L-arginine biosynthesis in Yersinia pestis bv. Antiqua (strain Nepal516)

Class: Amino-acid biosynthesis

Regulator: Arginine repressor, gene argR (YPN_3261), UniProt Q1CEJ2
  Location: Cytoplasm
  Function: Regulates arginine biosynthesis genes.

Sub-pathway: L-arginine from L-ornithine and carbamoyl phosphate
Step 1 of 3: Ornithine carbamoyltransferase, gene argI (YPN_0642), UniProt Q1CM06, EC 2.1.3.3
  carbamoyl phosphate + L-ornithine = L-citrulline + phosphate + H(+) [RHEA:19513]
  Location: Cytoplasm
  Evidence for the pathway: by sequence model
Step 2 of 3: Argininosuccinate synthase, gene argG (YPN_2410), UniProt Q1CGZ2, EC 6.3.4.5
  L-citrulline + L-aspartate + ATP = 2-(N(omega)-L-arginino)succinate + AMP + diphosphate + H(+) [RHEA:10932]
  Location: Cytoplasm
  Evidence for the pathway: by sequence model
Step 3 of 3: Argininosuccinate lyase, gene argH (YPN_0044), UniProt Q1CNQ3, EC 4.3.2.1
  2-(N(omega)-L-arginino)succinate = fumarate + L-arginine [RHEA:24020]
  Location: Cytoplasm
  Evidence for the pathway: by sequence model

Sub-pathway: N(2)-acetyl-L-ornithine from L-glutamate
Step 1 of 4: Amino-acid acetyltransferase, gene argA (YPN_2979), UniProt Q1CFC4, EC 2.3.1.1
  L-glutamate + acetyl-CoA = N-acetyl-L-glutamate + CoA + H(+) [RHEA:24292]
  Location: Cytoplasm
  Evidence for the pathway: by sequence model
Step 2 of 4: Acetylglutamate kinase, gene argB (YPN_0043), UniProt Q1CNQ4, EC 2.7.2.8
  N-acetyl-L-glutamate + ATP = N-acetyl-L-glutamyl 5-phosphate + ADP [RHEA:14629]
  Location: Cytoplasm
  Function: Catalyzes the ATP-dependent phosphorylation of N-acetyl-L-glutamate.
  Evidence for the pathway: by sequence model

Task to carry out:
Your answer must be a single number: the count of lines in these records that contain "Argininosuccinate".

Response to the task:
2